DIRECTIONS FOR THIS TASK >> In the records below, please retype word for word every line from the one containing "Paper: PMC5746084" through the final one, both included, and nothing else.
Segment Start: AVAILABLE DATA
Genes (1414): AARS2, AASDHPPT, ABCB7, ABCE1, ABCF1, ABT1, ACO2, ACSL3, ACSL4, ACTB, ACTG1, ACTL6A, ACTR10, ACTR1A, ACTR2, ACTR3, ACTR8, ADAT3, ADIPOR1, ADRM1, ADSL, AFG2B, AGAP6, AGFG1, AHCY, AIRIM, ALDOA, ALG1, ALG11, ALG13, ALG14, ALG2, ANAPC1, ANAPC10, ANAPC2, ANAPC4, ANAPC5, ANKLE2, ANKRD11, AP2A1, AP2M1, AP2S1, AP3M1, AP3S1, AQR, ARCN1, ARFRP1, ARHGAP1, ARHGAP11B, ARHGAP27, ARHGEF7, ARIH1, ARL1, ARL2, ARL8B, ARMC5, ARMC7, ARMH3, ARPC2, ARPC4, ATMIN, ATP1A1, ATP2A2, ATP5F1A, ATP5F1B, ATP5F1C, ATP5F1D, ATP5MF, ATP5MF-PTCD1, ATP5MG, ATP5PB, ATP5PF, ATP6AP1, ATP6AP2, ATP6V0B, ATP6V0C, ATP6V0D1, ATP6V1A, ATP6V1B2, ATP6V1E1, ATPAF2, ATR, AURKB, BACC1, BANF1, BCCIP, BCL2L1, BCS1L, BIRC5, BLOC1S1, BLTP2, BMS1, BOP1, BORCS5, BORCS7, BORCS8, BRF1, BRF2, BRIX1, BTBD3, BUB1, BUB3, BUD13, BUD23, BUD31, BYSL, C10orf88, C18orf21, C19orf53, C1QBP, C2orf76, C3orf38, CALM2, CARS1, CARS2, CCDC137, CCNA2, CCND1, CCNK, CCS, CCT3, CCT4, CCT7, CCT8, CD33, CDC16, CDC20, CDC23, CDC26, CDC27, CDC37, CDC45, CDC5L, CDC6, CDC7, CDC73, CDIPT, CDK1, CDK2AP1, CDK4, CDK6, CDK7, CDK9, CEBPZ, CENATAC, CENPC, CENPE, CENPM, CENPN, CENPO, CENPP, CENPW, CEP192, CEP97, CERS2, CFAP20, CFL1, CHAF1A, CHAF1B, CHCHD4, CHD1, CHD4, CHEK1, CHMP2A, CHMP4B, CHMP6, CHMP7, CHTF8, CIAO1, CIAO2B, CIAO3, CINP, CIRSR, CKAP5, CKLF, CLASRP, CLCC1, CLNS1A, CLP1, CLTC, CMPK1, CMTR1, CNBP, CNOT2, CNOT3, CNOT4, CNOT9, COA6, COA7, COG1, COG3, COIL, COMMD3, COMMD8, COPA, COPB1, COPB2, COPE, COPS5, COPS6, COPS8, COPZ1, COQ3, COQ4, COX10, COX11, COX15, COX20, COX4I1, COX5A, COX6B1, COX6C, COX7B, CPSF1, CPSF2, CPSF3, CPSF4, CRCP, CRKL, CRNKL1, CSE1L, CSNK1A1, CSTF1, CSTF3, CT55, CTCF, CTDNEP1, CTDP1, CTNNBL1, CTPS1, CTU1, CTU2, CYB5B, CYCS, DAP3, DARS2, DAXX, DBR1, DCLRE1B, DCTN2, DCTN4, DCTN5, DCTN6, DDB1, DDOST, DDX10, DDX11, DDX18, DDX20, DDX21, DDX23, DDX28, DDX41, DDX47, DDX49, DDX5, DDX51, DDX52, DDX54, DDX55, DDX56, DDX59, DDX6, DENND4C, DEXI, DHDDS, DHPS, DHX33, DHX36, DHX9, DIMT1, DIS3, DKC1, DLD, DLG1, DLST, DMAP1, DNAJA3, DNAJC11, DNAJC9, DNLZ, DNM2, DNMT1, DOCK7, DOHH, DOLK, DONSON, DPAGT1, DPF2, DPH5, DPY30, DSCC1, DTL, DTYMK, DUT, DYNC1H1, DYNC1I2, DYNLL1, E2F3, EAPP, EARS2, ECD, ECSIT, EEF1G, EEF2, EEFSEC, EFR3A, EFTUD2, EIF1, EIF1AD, EIF1AX, EIF2B1, EIF2B2, EIF2B3, EIF2B4, EIF2B5, EIF2S1, EIF2S2, EIF2S3, EIF3A, EIF3B, EIF3CL, EIF3D, EIF3E, EIF3F, EIF3H, EIF3I, EIF3J, EIF4A1, EIF4A3, EIF4E, EIF4G1, EIF5, EIF5A, EIF5AL1, EIF5B, EIPR1, ELAC2, ELAVL1, ELOB, ELOF1, ELP1, ELP2, ELP3, ELP4, ELP6, EMC1, EMC2, EMC3, EMC4, EMC7, EPN1, EPRS1, ERAL1, ERCC2, ERCC3, ERCC6L, ERH, ESPL1, EXOC5, EXOC7, EXOC8, EXOSC1, EXOSC2, EXOSC3, EXOSC4, EXOSC6, EXOSC8, EXOSC9, FAM50A, FARS2, FARSA, FARSB, FASTKD5, FAU, FBL, FBXO5, FCHO2, FDPS, FDX2, FDXR, FEN1, FNTA, FNTB, FOSL1, FOXRED1, FTSJ3, FZR1, GABPA, GABPB1, GAPDH, GAR1, GART, GATAD2A, GATB, GATC, GEMIN2, GEMIN4, GEMIN5, GEMIN6, GEMIN7, GEMIN8, GET1, GET3, GET4, GFM1, GFM2, GGPS1, GID8, GINS1, GINS2, GINS3, GINS4, GLMN, GLRX5, GMEB1, GMPPB, GMPS, GNAQ, GNB1L, GNL1, GNL2, GNL3, GOLT1B, GPHRA, GPN1, GPN2, GPX4, GRPEL1, GRWD1, GSPT1, GTF2A2, GTF2E1, GTF2E2, GTF2H3, GTF3C1, GTF3C3, GTF3C4, GTF3C5, GTPBP4, GUK1, H2AC14, H2AC15, H2AC18, H2AC20, H2BC11, H2BC3, HARS1, HAUS1, HAUS2, HAUS4, HAUS5, HAUS6, HAUS7, HCCS, HCFC1, HDAC3, HEATR1, HEMK2, HINFP, HIRA, HJURP, HMGCR, HMGCS1, HNRNPH1, HNRNPK, HNRNPL, HNRNPU, HSCB, HSD17B10, HSD17B12, HSPA9, HSPD1, HUS1, HYOU1, HYPK, IARS1, IARS2, IBA57, ICMT, IDH3A, IGBP1, IGF1R, IK, IKBIP, ILF2, ILF3, ILK, IMP3, IMP4, IMPDH2, ING3, INO80, INO80B, INTS11, INTS15, INTS2, INTS3, INTS4, INTS6, INTS7, INTS9, IPO11, IPO7, IPO9, ISCA2, ISCU, ISG20L2, ISY1, ITGAV, JTB, JUN, KALRN, KANSL1, KANSL2, KANSL3, KARS1, KAT8, KCMF1, KCTD10, KDM8, KDSR, KIF11, KIF14, KIF18A, KIF18B, KIF23, KIF2A, KIN, KLF10, KLF16, KPNB1, KRR1, KXD1, LAGE3, LARS1, LARS2, LAS1L, LCE2A, LETM1, LIAS, LIG1, LIMS1, LIN28B, LIN52, LIPT1, LIPT2, LMNA, LONP1, LRR1, LSG1, LSM10, LSM11, LSM14A, LSM2, LSM4, LSM5, LSM6, LSM7, LTO1, LTV1, LUC7L3, LYRM4, MAD2L1, MAD2L1BP, MAD2L2, MAEA, MAK16, MAPK1, MAPKAP1, MAPRE1, MARS2, MAT2A, MAX, MBNL1, MBTPS1, MCAT, MCM2, MCM3, MCM3AP, MCM4, MCM5, MCM6, MCM7, MCMBP, MCRS1, MCTS1, MDM2, MDM4, MDN1, MECR, MED11, MED14, MED20, MED22, MED27, MED29, MED30, MED31, MED4, MED6, MEMO1, MEPCE, METTL1, METTL14, METTL16, METTL17, MFAP1, MFN2, MIA2, MIOS, MIS12, MLST8, MNAT1, MOCS3, MPHOSPH10, MPRIP, MRE11, MRGBP, MRM2, MRPL10, MRPL11, MRPL13, MRPL17, MRPL18, MRPL20, MRPL21, MRPL23, MRPL24, MRPL27, MRPL28, MRPL32, MRPL34, MRPL35, MRPL37, MRPL38, MRPL39, MRPL4, MRPL41, MRPL44, MRPL47, MRPL49, MRPL51, MRPL52, MRPL53, MRPL55, MRPL57, MRPL9, MRPS12, MRPS14, MRPS16, MRPS18A, MRPS18B, MRPS21, MRPS22, MRPS23, MRPS24, MRPS25, MRPS26, MRPS28, MRPS33, MRPS5, MRPS6, MRPS7, MRTO4, MSI2, MSL2, MSTO1, MTBP, MTG1, MTG2, MTIF2, MTMR9, MTOR, MTPAP, MTREX, MTX2, MVD, MVK, MYBBP1A, MYC, MYH9, NAA20, NAA25, NAA50, NACA, NAPA, NAPG, NARS1, NASP, NAT10, NCAPD2, NCAPG, NCAPG2, NCAPH, NCAPH2, NCBP1, NCBP2, NCKAP1, NDOR1, NDUFA13, NDUFA2, NDUFA3, NDUFA9, NDUFAB1, NDUFAF1, NDUFAF3, NDUFAF5, NDUFAF7, NDUFAF8, NDUFB10, NDUFB11, NDUFB5, NDUFB7, NDUFC2, NDUFS1, NDUFS2, NDUFS5, NDUFS7, NDUFS8, NDUFV1, NDUFV2, NEDD1, NEDD8, NELFB, NELFCD, NFS1, NFU1, NFYC, NGDN, NGRN, NHLRC2, NHP2, NIFK, NIP7, NKAP, NLE1, NMD3, NOB1, NOC2L, NOC4L, NOL10, NOL12, NOL6, NOL7, NONO, NOP10, NOP14, NOP16, NOP2, NOP56, NOP58, NOP9, NOPCHAP1, NPLOC4, NPM1, NR2C2AP, NRAS, NRBP1, NRF1, NSA2, NSF, NSL1, NSMCE1, NSMCE2, NUBP1, NUBP2, NUCLEOLIN, NUDC, NUDCD3, NUDT21, NUF2, NUFIP1, NUP155, NUP85, NUP88, NUP93, NUTF2, NVL, OGA, OGDH, OGT, OIP5, ORC3, ORC4, ORC6, OSGEP, OXSM, PAFAH1B1, PAK1IP1, PAK2, PAM16, PARS2, PCBP1, PCF11, PCID2, PCNA, PCYT1A, PDCD11, PDCD2, PDCD7, PDCL3, PDPK1, PDRG1, PDSS1, PDSS2, PES1, PET117, PFDN2, PFDN5, PFDN6, PFN1, PGGT1B, PGK1, PGS1, PHB1, PHB2, PHF5A, PHTF2, PIGW, PINX1, PISD, PKM, PKMYT1, PKN2, PLK1, PLK4, PMF1, PMM2, PMPCB, PMVK, PNN, PNO1, PNPT1, POLA2, POLD1, POLD2, POLD3, POLE, POLE3, POLE4, POLG2, POLR1A, POLR1B, POLR1C, POLR1F, POLR1G, POLR2A, POLR2C, POLR2D, POLR2E, POLR2F, POLR2G, POLR2H, POLR2I, POLR2L, POLR3A, POLR3B, POLR3C, POLR3H, POLR3K, POLRMT, POMP, POP1, POP5, POP7, POT1, PPA1, PPAN, PPIL2, PPIL4, PPM1D, PPM1G, PPME1, PPP1R10, PPP1R12A, PPP1R7, PPP1R8, PPP2CA, PPP2R1A, PPP2R2A, PPP2R3C, PPP2R5C, PPP4C, PPWD1, PREB, PRELID1, PRELID3B, PRIM1, PRKCE, PRMT1, PRMT5, PRORP, PRP4K, PRPF18, PRPF19, PRPF3, PRPF31, PRPF38A, PRPF38B, PRPF4, PRPF40A, PRPF8, PSMA1, PSMA2, PSMA3, PSMA4, PSMA5, PSMA6, PSMA7, PSMB1, PSMB2, PSMB3, PSMB4, PSMB5, PSMB7, PSMC3, PSMC4, PSMC5, PSMC6, PSMD11, PSMD12, PSMD13, PSMD2, PSMD3, PSMD4, PSMD6, PSME3, PSMG1, PSMG3, PSMG4, PTCD3, PTGES3, PTPA, PTPMT1, PUF60, PUS3, PWP2, PXN, PYROXD1, QRICH1, QRSL1, RAB10, RAB1B, RAB5C, RAB6A, RABGGTA, RABGGTB, RABIF, RAC1, RACGAP1, RACK1, RAD1, RAD17, RAD50, RAD51, RAD51C, RAD51D, RAE1, RAF1, RAN, RANBP3, RANGAP1, RAP1B, RAPGEF1, RAPH1, RARS2, RBBP4, RBBP5, RBM14, RBM22, RBM39, RBMX, RBSN, RBX1, RCC1, RCE1, RCL1, RFC2, RFC3, RFC4, RFC5, RGP1, RHEB, RIC1, RICTOR, RINT1, RIOK1, RIOK2, RMP64, RNASEH2A, RNASEH2B, RNASEH2C, RNF20, RNF25, RNGTT, RNPS1, ROMO1, RPA1, RPA2, RPA3, RPAIN, RPAP1, RPAP2, RPF1, RPF2, RPIA, RPL10A, RPL11, RPL13, RPL13A, RPL14, RPL15, RPL18, RPL18A, RPL19, RPL22L1, RPL23, RPL24, RPL27, RPL27A, RPL28, RPL3, RPL30, RPL31, RPL35, RPL35A, RPL36, RPL36A, RPL36AL, RPL4, RPL6, RPL8, RPLP0, RPLP1, RPN1, RPP14, RPP21, RPP25L, RPP30, RPP38, RPS11, RPS12, RPS13, RPS16, RPS18, RPS19, RPS2, RPS20, RPS21, RPS23, RPS24, RPS27L, RPS29, RPS3, RPS4X, RPS5, RPS6, RPS6KA3, RPS7, RPS8, RPS9, RPUSD4, RRM1, RRM2, RRN3, RRP1, RRP12, RRP15, RRP7A, RRP9, RRS1, RSL1D1, RSU1, RTCB, RTEL1, RTF1, RTF2, RTN4IP1, RUMY4, RUVBL2, SACM1L, SAE1, SAFB, SAMM50, SAP18, SARS2, SART3, SASS6, SBDS, SBNO1, SCAP, SCD, SCO2, SDAD1, SDE2, SDHC, SEC13, SEC61A1, SEC63, SENP6, SEPHS1, SERBP1, SETD1A, SF1, SF3A2, SF3A3, SF3B3, SF3B4, SF3B5, SF3B6, SFPQ, SFSWAP, SGO1, SH3GL1, SHOC2, SIN3A, SKIC8, SKP1, SLC11A2, SLC20A1, SLC25A1, SLC25A3, SLC25A37, SLC25A5, SLC30A9, SLC31A1, SLC35B1, SLC39A9, SLC4A7, SLIRP, SLU7, SMC1A, SMC2, SMC3, SMC4, SMC5, SMG5, SMG6, SMG8, SMNDC1, SMU1, SNAP23, SNAPC2, SNAPC3, SNAPC4, SNAPC5, SNF8, SNRNP200, SNRNP25, SNRNP35, SNRNP40, SNRNP70, SNRPB, SNRPB2, SNRPD1, SNRPD2, SNRPD3, SNRPF, SNU13, SNUPN, SNW1, SOD1, SOD2, SON, SPC24, SPC25, SPCS2, SPCS3, SPDL1, SPNS1, SPOUT1, SPRING1, SPRTN, SRBD1, SRCAP, SREK1, SRFBP1, SRP19, SRP54, SRSF1, SRSF11, SRSF2, SRSF3, SRSF6, SRSF7, SS18L2, SSB, SSBP1, SSRP1, SSU72, STK11, STN1, STRAP, STX4, STX5, STXBP3, SUPT16H, SUPT4H1, SUPT5H, SUPT6H, SUPV3L1, SURF6, SYMPK, SYNCRIP, SYS1, TAF1A, TAF1B, TAF1C, TAF1D, TAF3, TAF6, TAF8, TAMM41, TANGO6, TARS1, TBCA, TBCB, TBCD, TBCE, TBL3, TCP1, TEFM, TELO2, TEN1, TERF1, TEX10, TFB1M, TFB2M, TFDP1, TFRC, THAP1, THG1L, THOC3, THOC7, TICRR, TIMM10, TIMM13, TIMM22, TIMM23, TIMM29, TIMMDC1, TINF2, TIPIN, TMEM242, TMEM258, TNPO3, TOE1, TOMM20, TOMM22, TOMM40, TONSL, TOP1, TOP2A, TOP3A, TP53RK, TPI1, TPR, TPRKB, TPT1, TRA2B, TRAPPC1, TRAPPC3, TRAPPC4, TRAPPC5, TRAPPC6B, TRAPPC8, TRIAP1, TRIP13, TRMT10C, TRMT112, TRMT5, TRMT6, TRMT61A, TRNT1, TRUB2, TSC2, TSEN54, TSG101, TSLIG1, TSR1, TSR2, TTC27, TTC4, TTK, TUBA1B, TUBA1C, TUBB, TUBD1, TUBE1, TUBG1, TUBGCP2, TUBGCP4, TUBGCP6, TUFM, TUT1, TXN, TXNL4A, TXNL4B, U2AF1, U2AF2, UBA1, UBA52, UBA6, UBB, UBE2C, UBE2H, UBE2I, UBE2L3, UBE2M, UBE3D, UBIAD1, UBL5, UBTF, UNC50, UPF1, UPF2, UPK3BL1, UQCRC1, UQCRC2, URB1, URB2, URM1, UROD, USP37, USP39, USPL1, UTP11, UTP15, UTP18, UTP20, UTP23, UTP25, UTP4, UTP6, UXT, VARS1, VBP1, VCL, VCP, VEZT, VIRMA, VMA12, VMA22, VMP1, VPS16, VPS18, VPS26A, VPS28, VPS33A, VPS45, VPS52, VPS53, VPS54, VRK1, WARS2, WASHC4, WBP1, WDHD1, WDR1, WDR18, WDR26, WDR3, WDR33, WDR36, WDR43, WDR48, WDR55, WDR7, WDR70, WDR73, WDR74, WDR75, WDR77, WDR81, WDR82, WEE1, WWTR1, XAB2, XPO5, XRCC2, XRCC3, XRCC5, XRN1, XRN2, YAE1, YARS1, YARS2, YEATS4, YJU2, YKT6, YPEL5, YRDC, YTHDF2, ZBTB11, ZBTB17, ZBTB35, ZC3H8, ZCRB1, ZDHHC7, ZEB1, ZFAND5, ZFC3H1, ZFP36L1, ZMAT2, ZNF148, ZNF207, ZNG1A, ZNHIT2, ZPR1, ZRSR2, ZSWIM7, ZWILCH, ZZZ3
Column: mmc4.xlsx-Dropout_at_FDR10-HT1080
Paper: PMC10121598
Source: Rummagene, which extracts columns of genes from supplementary tables. Genes are given as human symbols even where the study used another organism, and not in the table's order.

Column: 41467_2023_37911_MOESM3_ESM.xlsx-Export_Inhibited-Gene
Caption: fractions, and each sample was subjected to RNA-seq analysis (Fig. 4a and Supplementary Data **1**)  Supplementary Data 1
Genes (368): ABI2 ABL2 ADNP ADPRM AGFG1 AJUBA AKIRIN1 ANKRD54 AP3M2 AP5B1 APC APOL6 ARL14 ARL14EP ARL5B ASH1L ASXL2 ATAD5 ATF7 ATXN2 AUNIP BCL9L BDP1 BIRC6 BLZF1 BPTF BRD10 C1orf116 C1orf216 C1orf226 C21orf91 C22orf23 C2orf68 C6orf132 C6orf62 C9orf85 CALML4 CASP8 CBL CCDC120 CCDC186 CCL28 CCNT1 CCSAP CCSER2 CDK12 CDK6 CDKN2AIP CERT1 CFLAR CLIC5 CNOT4 COIL CPEB4 CPSF7 CRCP CRKL CRLF3 CSKMT CUTC DCAF1 DCAF10 DCUN1D4 DNAJB2 DNAJB9 DND1 DPH3 DTX4 DUSP3 DUSP7 DYRK2 E2F2 ELL3 EP300 EPN2 ERBIN ERCC6L ERMP1 ESCO1 EXOC8 EXOSC3 EXPH5 FADS1 FAM161B FAM169A FAM185A FAM222B FAM8A1 FBXL2 FBXO11 FBXO28 FBXO36 FEM1A FJX1 FNIP1 GBP3 GOLGB1 GOLPH3L GPATCH8 GPR180 GSK3B HAPSTR1 HCFC2 HECA HEXIM1 HMGA2 HOXA9 HOXB7 HOXB8 IDI2 IGF2BP3 INSIG1 INSIG2 IQCC IRF2BP2 ISG20L2 JRKL KANSL1L KCTD6 KHNYN KIAA0232 KIAA1328 KIF24 KLHL15 KLHL20 LCOR LIMD1 LRRC75A LSM11 LUZP1 LYRM2 MACC1 MAFG MALT1 MAP3K2 MARVELD2 MARVELD3 MAT2A MCL1 MDM2 MED1 MED13 MED18 MED9 METTL18 MEX3C MINDY1 MKI67 MOSMO MSH6 MSL1 MTERF2 MTFR1L MTRF1L MXI1 NAA38 NANOS1 NANP NAPEPLD NCOA6 NFATC3 NHSL1 NIPAL1 NKAPD1 NLK NMNAT1 NRIP1 NSRP1 NSUN4 NUFIP2 OSGEPL1 PARD6G PDP2 PEX13 PHLDA1 PHLDB1 PHOSPHO2 PIH1D2 PMEPA1 PNRC2 POFUT3 POFUT4 POGK POLH POU2F1 PRDM2 PTEN PTER PTGR3 PTRH2 PURA PUS10 PUS3 PUS7L PWWP2A QSER1 R3HCC1L RAB11FIP1 RAB24 RAB33B RABIF RABL3 RAD1 RAP2C RASA1 RASGRP1 RBAK RBAK-RBAKDN RBM12B RBM15 RBM41 RBM48 RBM4B REST REV3L RIC1 RLIM RNF168 RNF169 RNF170 RNF19A RNF24 RNF43 RNF6 RTKN2 RUNDC1 SACK1B SENP5 SETD2 SFR1 SIAH1 SLC25A51 SLC2A10 SLC30A1 SLC30A7 SLC31A2 SLC35A1 SMAD3 SNTB2 SOCS4 SON SOWAHC SPEN SPOPL SPRED1 SPRTN SREK1IP1 SS18L1 STRN STX3 STYX SUV39H2 TAB2 TADA2B TAOK1 TCEANC2 TEAD3 TEF TENT5A TET3 THAP1 THAP2 THAP5 THAP6 THAP9 TICAM2 TM6SF1 TMED5 TMEM150C TMEM243 TMEM97 TMOD1 TOMM20L TOPORS TRIM13 TRIM23 TRIM59 TRNT1 TSKU TSLIG2 TSTD2 TYW5 UBE2W UFL1 USP46 UTP23 VCPIP1 VGLL3 WDR26 WDR89 WHAMM WNK1 XPA XPO1 XRCC2 XRRA1 ZBED11 ZBED4 ZBED8L ZBTB1 ZBTB21 ZBTB26 ZBTB39 ZBTB44 ZBTB8A ZCCHC4 ZFC3H1 ZFP36L1 ZFP91 ZHX1 ZKSCAN2 ZKSCAN5 ZMYM5 ZNF107 ZNF12 ZNF136 ZNF148 ZNF160 ZNF165 ZNF227 ZNF23 ZNF234 ZNF24 ZNF251 ZNF254 ZNF263 ZNF267 ZNF3 ZNF35 ZNF354B ZNF383 ZNF398 ZNF426 ZNF490 ZNF507 ZNF510 ZNF518A ZNF526 ZNF562 ZNF566 ZNF587 ZNF594 ZNF600 ZNF611 ZNF616 ZNF620 ZNF621 ZNF641 ZNF644 ZNF678 ZNF699 ZNF713 ZNF724 ZNF765 ZNF766 ZNF776 ZNF780A ZNF791 ZNF805 ZNF808 ZNF816 ZNF816-ZNF321P ZNF92 ZNFX1 ZSCAN29 ZSCAN31 ZSCAN32 ZSWIM1
Column: 12943_2025_2226_MOESM2_ESM.xlsx-DE_tumor_LP_EP-gene
Gene lists read by software from the paper's tables and supplementary files (Rummagene). Names were converted to human gene symbols, whatever the organism studied; row order is not kept.

Genes (5): APEX1, FEN1, MGME1, APEX2, DNA2
Column: FEBS-284-1767.nxml--Nuclease
Caption: mtDNA require the activity of nucleases, mainly DNases, with different levels of specificity (Table **1**)  Mitochondrial DNasesDNAAPE1APE2dsDNA 3′–5′ exonucleaseDNA2FEN1EXO GENDO GMGME1

Paper: PMC5484287
Paper: PMC5746084
Gene lists read by software from the paper's tables and supplementary files (Rummagene). Names were converted to human gene symbols, whatever the organism studied; row order is not kept.

Column: oncotarget-08-107500.nxml--Ortholog_of_target_gene
Caption: To examine in more detail the function of miR-4**1**  Predicted miR-410-3p targets & target downregulation scoresBAZ2BDCAF12L1ARFIP1HMGB1GRIA2CPEB4ITCHRAPGEF2ROCK2NDFIP2ZZZ3KLF6PARGDCTN6TRERF1OTX2CPEB3TBX4TMEFF2TMEM108TRPC1SP3NUMBRAB8BFGF7ST18KLHL5HIAT1CSF2NETO1
Genes (30): ARFIP1, NUMB, ST18, TRPC1, KLF6, SP3, GRIA2, CPEB3, BAZ2B, NDFIP2, DCTN6, PARG, FGF7, SLC71A1, HMGB1, DCAF12L1, ROCK2, RAB8B, TRERF1, CPEB4, ZZZ3, NETO1, TMEM108, KLHL5, TMEFF2, ITCH, OTX2, RAPGEF2, TBX4, CSF2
Segment End: AVAILABLE DATA
ANSWER TO THE EXERCISE >>
Paper: PMC5746084
Gene lists read by software from the paper's tables and supplementary files (Rummagene). Names were converted to human gene symbols, whatever the organism studied; row order is not kept.

Column: oncotarget-08-107500.nxml--Ortholog_of_target_gene
Caption: To examine in more detail the function of miR-4**1**  Predicted miR-410-3p targets & target downregulation scoresBAZ2BDCAF12L1ARFIP1HMGB1GRIA2CPEB4ITCHRAPGEF2ROCK2NDFIP2ZZZ3KLF6PARGDCTN6TRERF1OTX2CPEB3TBX4TMEFF2TMEM108TRPC1SP3NUMBRAB8BFGF7ST18KLHL5HIAT1CSF2NETO1
Genes (30): ARFIP1, NUMB, ST18, TRPC1, KLF6, SP3, GRIA2, CPEB3, BAZ2B, NDFIP2, DCTN6, PARG, FGF7, SLC71A1, HMGB1, DCAF12L1, ROCK2, RAB8B, TRERF1, CPEB4, ZZZ3, NETO1, TMEM108, KLHL5, TMEFF2, ITCH, OTX2, RAPGEF2, TBX4, CSF2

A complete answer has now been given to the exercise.